United States District Court, S.D. Ohio, Western Division

July 20, 2018

CLIFFORD L. RUCKER, Plaintiff,
v.
POLICE OFFICER HARDY, et al., Defendants.

          Black, J.

          REPORT AND RECOMMENDATION

          Karen L, Litkovitz, United States Magistrate Judge.

         Plaintiff Clifford L. Rucker, proceeding pro se, brings this action against defendants Tom Holman, "The Kroger Company"[1] (Kroger), and Police Officer Daryl Hardy, claiming violations of his rights in connection with an incident that occurred at a Kroger store in November 2017. (Doc. 3). Plaintiff claims that defendants racially discriminated and retaliated against him, denied him customer service, and ordered the police to physically remove him from the Kroger store. This matter is before the Court on: (1) defendant Holman and Kroger's (Kroger defendants) motion to dismiss the complaint under Fed.R.Civ.P. 12(b)(1) for lack of subject matter jurisdiction and under Fed.R.Civ.P. 12(b)(6) for failure to state a claim for relief (Doc. 9), and (2) plaintiffs motion to dismiss the complaint without prejudice and with leave to refile a properly amended complaint (Doc. 16), which the Court construes as a response to defendants' motion, and a motion for leave to amend the complaint under Fed.R.Civ.P. 15(a). The Kroger defendants have filed a response to plaintiffs motion. (Doc. 18).

         I. Allegations of the complaint

         Plaintiff makes the following allegations in the complaint: On the evening of November 18, 2017, plaintiff complained to defendant Holman, the Kroger store manager, about the lack of service while he was in the Over-the-Rhine Kroger store in Cincinnati, Ohio. (Doc. 3 at 3-5). Defendant Holman denied plaintiff and another person "customer service and then ordered the police officer to put [them] physically [] out of Kroger's for no justifiable reason at all." (Id. at 4). Defendant Holman "instructed Officer Hardy ... to handle the situation." (Id. at 4). Officer Hardy "was one-sided and refused to listen to the customers [sic] side of the situation and began to bully, racially profile, harass, retaliate, coerce, menace, and use demeaning-threatening language and excessive force upon the plaintiff based upon the same denial of customer service if he is not shopping." (Id.). Officer Hardy "put his hand on the plaintiff to physically force the plaintiff out of the Kroger's store if he is not shopping." (Id.). Plaintiff attempted to explain to Officer Hardy that he was "not allowed to put his hands on" plaintiff because he was not doing anything criminal or wrong. (Id.). Officer Hardy "grabbed and pushed or forced" plaintiff out of the Kroger store under the express permission of defendants Holman and Kroger. (Id.). Officer Hardy used profanity and repeatedly placed his hands on plaintiff to put him out of the store and threatened to shoot plaintiff with his Taser gun. (Id. at 5).

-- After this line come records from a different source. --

# Cardiolipin Biosynthesis CL(a-13:0/a-21:0/a-17:0/a-25:0) (SMP0044670, PW045574)

Organism: Homo sapiens
Category: Disease

## Description
Cardiolipin (CL) is an important component of the inner mitochondrial membrane where it constitutes about 20% of the total lipid composition. It is essential for the optimal function of numerous enzymes that are involved in mitochondrial energy metabolism. (Wikipedia) Cardiolipin biosynthesis occurs mainly in the mitochondria, but there also exists an alternative synthesis route for CDP-diacylglycerol that takes place in the endoplasmic reticulum. This second route may supplement this pathway. All membrane-localized enzymes are coloured dark green in the image. First, dihydroxyacetone phosphate (or glycerone phosphate) from glycolysis is used by the cytosolic enzyme glycerol-3-phosphate dehydrogenase [NAD(+)] to synthesize sn-glycerol 3-phosphate. Second, the mitochondrial outer membrane enzyme glycerol-3-phosphate acyltransferase esterifies an acyl-group to the sn-1 position of sn-glycerol 3-phosphate to form 1-acyl-sn-glycerol 3-phosphate (lysophosphatidic acid or LPA). Third, the enzyme 1-acyl-sn-glycerol-3-phosphate acyltransferase converts LPA into phosphatidic acid (PA or 1,2-diacyl-sn-glycerol 3-phosphate) by esterifying an acyl-group to the sn-2 position of the glycerol backbone. PA is then transferred to the inner mitochondrial membrane to continue cardiolipin synthesis. Fourth, magnesium-dependent phosphatidate cytidylyltransferase catalyzes the conversion of PA into CDP-diacylglycerol. Fifth, CDP-diacylglycerol--glycerol-3-phosphate 3-phosphatidyltransferase synthesizes phosphatidylglycerophosphate (PGP). Sixth, phosphatidylglycerophosphatase and protein-tyrosine phosphatase dephosphorylates PGP to form phosphatidylglycerol (PG). Last, cardiolipin synthase catalyzes the synthesis of cardiolipin by transferring a phosphatidyl group from a second CDP-diacylglycerol to PG. It requires a divalent metal cation cofactor. Newly synthesized cardiolipins undergo remodeling, a process carried out by the enzyme tafazzin. A mutated tafazzin gene disrupts this post-synthetic remodeling and causes Barth syndrome (BTHS), an X-linked human disease (PMID: 16973164). BTHS patients seem to lack acyl specificity and consequently, many potential cardiolipin species can exist (PMID: 16226238).

## Proteins
Phosphatidate cytidylyltransferase 2 (CDS2, O95674); Cardiolipin synthase (CRLS1, Q9UJA2); CDP-diacylglycerol--glycerol-3-phosphate 3-phosphatidyltransferase, mitochondrial (PGS1, Q32NB8); Glycerol-3-phosphate acyltransferase 1, mitochondrial (GPAM, Q9HCL2); Glycerol-3-phosphate dehydrogenase [NAD(+)], cytoplasmic (GPD1, P21695); Phosphatidylglycerophosphatase and protein-tyrosine phosphatase 1 (PTPMT1, Q8WUK0); 1-acyl-sn-glycerol-3-phosphate acyltransferase epsilon (AGPAT5, Q9NUQ2)

## Metabolites
Anteisoheneicosanoyl-CoA; Anteisotridecanoyl-CoA; CDP-DG(a-13:0/a-21:0); CDP-DG(a-17:0/a-25:0); CL(a-13:0/a-21:0/a-17:0/a-25:0); Coenzyme A; Cytidine monophosphate; Cytidine triphosphate; Dihydroxyacetone phosphate; Glycerol 3-phosphate; Hydrogen Ion; LPA(a-13:0/0:0); NAD; NADH; PA(a-13:0/a-21:0); PG(a-13:0/a-21:0); PGP(a-13:0/a-21:0); Phosphate; Pyrophosphate; Water

## Reactions
1. NADH + Dihydroxyacetone phosphate + Hydrogen Ion => NAD + Glycerol 3-phosphate; catalysed by Glycerol-3-phosphate dehydrogenase [NAD(+)], cytoplasmic (GPD1)
2. Anteisotridecanoyl-CoA + Glycerol 3-phosphate => Coenzyme A + LPA(a-13:0/0:0); catalysed by Glycerol-3-phosphate acyltransferase 1, mitochondrial (GPAM)
3. Anteisoheneicosanoyl-CoA + LPA(a-13:0/0:0) => Coenzyme A + PA(a-13:0/a-21:0); catalysed by 1-acyl-sn-glycerol-3-phosphate acyltransferase epsilon (AGPAT5)
4. Cytidine triphosphate + PA(a-13:0/a-21:0) => CDP-DG(a-13:0/a-21:0) + Pyrophosphate; catalysed by Phosphatidate cytidylyltransferase 2 (CDS2); EC 2.7.7.41
5. CDP-DG(a-13:0/a-21:0) + Glycerol 3-phosphate => Cytidine monophosphate + PGP(a-13:0/a-21:0); catalysed by CDP-diacylglycerol--glycerol-3-phosphate 3-phosphatidyltransferase, mitochondrial (PGS1); EC 2.7.8.5
6. PGP(a-13:0/a-21:0) + Water => PG(a-13:0/a-21:0) + Phosphate; catalysed by Phosphatidylglycerophosphatase and protein-tyrosine phosphatase 1 (PTPMT1)
7. PG(a-13:0/a-21:0) + CDP-DG(a-17:0/a-25:0) => Cytidine monophosphate + CL(a-13:0/a-21:0/a-17:0/a-25:0); catalysed by Cardiolipin synthase (CRLS1)

## Linked pathways
Glycolysis via Dihydroxyacetone phosphate

## References
PMID 16678169, PMID 21173190, PMID 22409430, PMID 18238778, PMID 16460752, PMID 24549054, PMID 7772607, PMID 14702039, PMID 17974005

         Plaintiff claims that defendants' actions violated his federal constitutional and statutory rights and his rights under the Ohio Constitution. Plaintiff brings the following six claims for relief: (1) while acting under color of law and the Kroger defendants' express authority, "the Defendant. . . individually, discriminated, and retaliated" against plaintiff in violation of 42 U.S.C. § 12203(a)-(c)[2] and his constitutional rights; (2) while acting under color of law, defendants violated plaintiffs due process and equal protection rights under the United States and Ohio Constitutions; (3) while acting under color of law, defendants violated plaintiffs "constitutional right to be free of.. . interference" by subjecting plaintiff to racial profiling, harassment, and illegal seizure; (4) while acting under color of law, defendants failed to prevent a conspiracy between the Kroger manager and CEO and the other state agents/defendants and failed to prevent a discriminatory and retaliatory action under 42 U.S.C. § 12203 and 18 U.S.C. §§ 241, 242[3]; (5) while acting under color of law, defendants subjected plaintiff to a false arrest and unlawful seizure; and (6) while acting under color of law, defendants trespassed upon plaintiffs constitutionally guaranteed rights. Plaintiff asks the Court to "grant such civil penalties, declaratory, injunctive, and other relief as the Court "deems just and proper to protect the interest and rights of [plaintiff] and the general public against defendant's continued or potential of abuse of their authority." (Id. at 12).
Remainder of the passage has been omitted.